Contributions of surface and pore deposition to (ir)reversible fouling during constant flux microfiltration of secondary municipal wastewater effluent

Abstract

Reversible and irreversible fouling mechanisms for polyvinylidene fluoride (PVDF) hollow fiber membranes during constant flux microfiltration (MF) of secondary municipal wastewater effluent are reported. Infrared spectra of fouled membranes revealed a two-step mechanism for hydraulically irreversible surface deposition of foulants; initial binding of relatively hydrophobic molecules, which served as platform for further deposition of comparatively more hydrophilic molecules with progressive MF. Compressible cake filtration quantitatively described forward MF of the raw wastewater effluent.
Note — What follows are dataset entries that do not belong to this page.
- ATP [cytosol] + H2O [cytosol] + Sulfoacetate [periplasm] → ADP [cytosol] + H+ [cytosol] + Phosphate [cytosol] + Sulfoacetate [cytosol]. Sulfoacetate transport via ABC system (periplasm), encoded by (WP_029686722.1 and WP_051150920.1 and WP_051150942.1) or (WP_029686722.1 and WP_051150941.1 and WP_051150942.1).
- D-tartrate [periplasm] ⇌ D-tartrate [cytosol]. D Tartrate facilitated transport periplasm, no gene assigned.
- ATP [cytosol] + H2O [cytosol] + Taurine [periplasm] → ADP [cytosol] + H+ [cytosol] + Phosphate [cytosol] + Taurine [cytosol]. Taurine transport via ABC system (periplasm) (EC 3.6.3.36), encoded by (WP_029685964.1 and WP_029686722.1 and WP_051150942.1) or (WP_029686572.1 and WP_029686973.1 and WP_029686975.1) or (WP_029686973.1 and WP_029686975.1 and WP_051150971.1).
- ATP [cytosol] + H2O [cytosol] + Thiamin [periplasm] → ADP [cytosol] + H+ [cytosol] + Phosphate [cytosol] + Thiamin [cytosol]. Thiamine transport via ABC system (periplasm), encoded by WP_029684600.1 and WP_029684601.1 and WP_029684602.1.
- H+ [periplasm] + Thymidine [periplasm] ⇌ H+ [cytosol] + Thymidine [cytosol]. Thymidine transport in via proton symport (periplasm), encoded by WP_029684776.1.
- Thymine [cytosol] + H+ [periplasm] → H+ [cytosol] + Thymine [periplasm]. Thymine transport out via proton antiport (periplasm), no gene assigned.
- H+ [periplasm] + L-Tryptophan [periplasm] ⇌ H+ [cytosol] + L-Tryptophan [cytosol]. L-tryptophan reversible transport via proton symport (periplasm), encoded by WP_029684641.1.
- H+ [periplasm] + L-Tyrosine [periplasm] ⇌ H+ [cytosol] + L-Tyrosine [cytosol]. L-tyrosine reversible transport via proton symport (periplasm), encoded by WP_029684641.1 or WP_029687241.1.
- H+ [periplasm] + 4-Hydroxybenzoate [periplasm] ⇌ 4-Hydroxybenzoate [cytosol] + H+ [cytosol]. UHBZ1t LPAREN pp RPAREN, encoded by WP_029685493.1.
- H+ [periplasm] + Uracil [periplasm] → H+ [cytosol] + Uracil [cytosol]. Uracil transport in via proton symport (periplasm), encoded by WP_029684715.1 or WP_051150837.1.
- Urea [periplasm] ⇌ Urea [cytosol]. Urea transport via facilitate diffusion (periplasm), encoded by WP_029685081.1.
- H+ [periplasm] + Uridine [periplasm] ⇌ H+ [cytosol] + Uridine [cytosol]. Uridine transport in via proton symport (periplasm), encoded by WP_029684776.1.
- H+ [periplasm] + L-Valine [periplasm] ⇌ H+ [cytosol] + L-Valine [cytosol]. L-valine reversible transport via proton symport (periplasm), encoded by WP_029686388.1.
- H+ [periplasm] + Xanthine [periplasm] → H+ [cytosol] + Xanthine [cytosol]. Xanthine transport in via proton symport (periplasm), encoded by WP_029685249.1.
- ATP [cytosol] + H2O [cytosol] + L-Arginine [periplasm] → ADP [cytosol] + L-Arginine [cytosol] + H+ [cytosol] + Phosphate [cytosol]. L-arginine transport via ABC system (periplasm) (EC 3.6.3.21), encoded by (WP_029687182.1 and WP_051150961.1) or (WP_029687437.1 and WP_029687439.1 and WP_029687440.1) or (WP_029685783.1 and WP_029685784.1 and WP_029685785.1 and WP_071846624.1) or (WP_029686031.1 and WP_029687437.1 and WP_029687439.1 and WP_029687440.1) or (WP_029687436.1 and WP_029687437.1 and WP_029687439.1 and WP_029687440.1) or (WP_029685783.1 and WP_029685784.1 and WP_029685785.1 and WP_038027266.1 and WP_071846624.1).
- Ornithine [cytosol] + L-Arginine [periplasm] ⇌ L-Arginine [cytosol] + Ornithine [periplasm]. Arginine/ornithine antiporter (periplasm), encoded by WP_029685500.1.
- L-Arginine [cytosol] + H+ [periplasm] → H+ [cytosol] + L-Arginine [periplasm]. L-arginine transport out via proton antiport (cytoplasm to periplasm), encoded by WP_029684351.1.
- ATP [cytosol] + H2O [cytosol] + Ornithine [periplasm] → ADP [cytosol] + H+ [cytosol] + Ornithine [cytosol] + Phosphate [cytosol]. Ornithine transport via ABC system (periplasm) (EC 3.6.3.21), encoded by (WP_029687437.1 and WP_029687439.1 and WP_029687440.1) or (WP_029686031.1 and WP_029687437.1 and WP_029687439.1 and WP_029687440.1) or (WP_029687436.1 and WP_029687437.1 and WP_029687439.1 and WP_029687440.1).
- ATP [cytosol] + L-Cysteine [cytosol] + H2O [cytosol] → ADP [cytosol] + H+ [cytosol] + Phosphate [cytosol] + L-Cysteine [periplasm]. L-cysteine export via ABC system (cytoplasm to periplasm) (EC 3.6.3.21), encoded by WP_029685797.1 and WP_051150867.1.
- ATP [cytosol] + H2O [cytosol] + L-Cysteine [periplasm] → ADP [cytosol] + L-Cysteine [cytosol] + H+ [cytosol] + Phosphate [cytosol]. L-cysteine uptake via ABC system (periplasm) (EC 3.6.3.21), encoded by WP_029684535.1 and WP_029686868.1 and WP_051150961.1.
- L-Cysteine [cytosol] → L-Cysteine [periplasm]. L-cysteine export via facilitated transport, encoded by WP_029685322.1 or WP_029685401.1.
- H+ [periplasm] + D Arabinose [periplasm] → H+ [cytosol] + D Arabinose [cytosol]. D-arabinose transport via proton symport (periplasm), encoded by WP_029686364.1.
- H+ [periplasm] + D Arabinose [cytosol] → H+ [cytosol] + D Arabinose [periplasm]. D-arabinose transport via proton antiport (periplasm), encoded by WP_029684610.1 or WP_029685494.1 or WP_051150882.1.
- Formate [periplasm] + H+ [periplasm] → Formate [cytosol] + H+ [cytosol]. Formate transport via proton symport (uptake only, periplasm), encoded by WP_029685014.1.
- Formate [cytosol] → Formate [periplasm]. Formate transport via diffusion (cytoplasm to periplasm), encoded by WP_029685014.1.
- Formate [cytosol] + Oxalate [periplasm] ⇌ Oxalate [cytosol] + Formate [periplasm]. Oxalate:Formate antiporter (periplasm), encoded by WP_029684785.1.
- ATP [cytosol] + Reduced glutathione [cytosol] + H2O [cytosol] → ADP [cytosol] + H+ [cytosol] + Phosphate [cytosol] + Reduced glutathione [periplasm]. Glutathione export via ABC system (cytoplasm to periplasm), encoded by WP_029685724.1 or (WP_029685797.1 and WP_051150867.1).
- ATP [cytosol] + H2O [cytosol] + Reduced glutathione [periplasm] → ADP [cytosol] + Reduced glutathione [cytosol] + H+ [cytosol] + Phosphate [cytosol]. Reduced glutathione via ABC system (periplasm), encoded by WP_029685642.1 and WP_029685643.1 and WP_029685644.1 and WP_029685646.1.
- Lactose [cytosol] + H+ [periplasm] → H+ [cytosol] + Lactose [periplasm]. Lactose transport via proton aniport (periplasm), encoded by WP_029684603.1 or WP_029685494.1 or WP_051150882.1.
- H+ [periplasm] + Lactose [periplasm] ⇌ H+ [cytosol] + Lactose [cytosol]. Lactose transport via proton symport (periplasm), encoded by WP_029685603.1.
Pathway: Vitamin B6 metabolism - Battus philenor (pipe-vine swallowtail)
KEGG pathway bphi00750
Organism: Battus philenor (pipe-vine swallowtail) (Eukaryotes > Animals > Insects > Lepidoptera)
Class: Metabolism > Metabolism of cofactors and vitamins

Reactions:
  2-Oxo-3-hydroxy-4-phosphobutanoate <=> O-Phospho-4-hydroxy-L-threonine. O-Phospho-4-hydroxy-L-threonine + 2-Oxoglutarate <=> 2-Oxo-3-hydroxy-4-phosphobutanoate + L-Glutamate (R05085, EC 2.6.1.52). Catalysed by phosphoserine aminotransferase: Psat1 (137931529).
  Pyridoxine phosphate => Pyridoxal phosphate. Pyridoxine phosphate + Oxygen <=> Hydrogen peroxide + Pyridoxal phosphate (R00278, EC 1.4.3.5). Catalysed by pyridoxamine 5'-phosphate oxidase: Pnpo (137933193).
  Pyridoxal => Pyridoxal phosphate. ATP + Pyridoxal <=> ADP + Pyridoxal phosphate (R00174, EC 2.7.1.35). Catalysed by pyridoxine kinase: Pdxk (137933333).
  Pyridoxal phosphate => Pyridoxal. Pyridoxal phosphate + H2O <=> Pyridoxal + Orthophosphate (R00173, EC 3.1.3.74). Catalysed by pyridoxal phosphate phosphatase PHOSPHO2: 137926341.
  Pyridoxine <=> Pyridoxal. Pyridoxine + Oxygen <=> Pyridoxal + Hydrogen peroxide (R01711, EC 1.4.3.5). Catalysed by pyridoxamine 5'-phosphate oxidase: Pnpo.
  Pyridoxine => Pyridoxine phosphate. ATP + Pyridoxine <=> ADP + Pyridoxine phosphate (R01909, EC 2.7.1.35). Catalysed by pyridoxine kinase: Pdxk.
  Pyridoxine phosphate => Pyridoxine. Pyridoxine + Orthophosphate <=> Pyridoxine phosphate + H2O (R01911, EC 3.1.3.74). Catalysed by pyridoxal phosphate phosphatase PHOSPHO2: 137926341.
  Pyridoxamine phosphate => Pyridoxal phosphate. Pyridoxamine phosphate + H2O + Oxygen <=> Pyridoxal phosphate + Ammonia + Hydrogen peroxide (R00277, EC 1.4.3.5). Catalysed by pyridoxamine 5'-phosphate oxidase: Pnpo.
  Pyridoxamine <=> Pyridoxal. Pyridoxamine + H2O + Oxygen <=> Pyridoxal + Ammonia + Hydrogen peroxide (R01710, EC 1.4.3.5). Catalysed by pyridoxamine 5'-phosphate oxidase: Pnpo.
  Pyridoxamine => Pyridoxamine phosphate. ATP + Pyridoxamine <=> ADP + Pyridoxamine phosphate (R02493, EC 2.7.1.35). Catalysed by pyridoxine kinase: Pdxk.
  Pyridoxamine phosphate => Pyridoxamine. Pyridoxamine + Orthophosphate <=> Pyridoxamine phosphate + H2O (R02494, EC 3.1.3.74). Catalysed by pyridoxal phosphate phosphatase PHOSPHO2: 137926341.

In contrast, analysis of fouling behavior after effluent organic matter (EfOM, measured as DOC) removal by different pretreatments revealed that the foulants deposited on the membrane surface are not the dominant reason for irreversible loss in permeability instead pointing to internal pore deposition as the main reason, which was verified by blocking law modeling over multiple filtration/backwashing cycles. Additionally, the extent of EfOM removal during pretreatment was not proportionally linked to consequent fouling, signifying the role of specific EfOM fractions in the feed water as being responsible for (ir)reversible fouling. Interestingly, MF of the raw wastewater effluent resulted in lower irreversible permeability loss when compared with pretreated wastewater, which was attributed to the cake layer serving as a dynamic membrane that reduced exposure of membrane pores to foulants.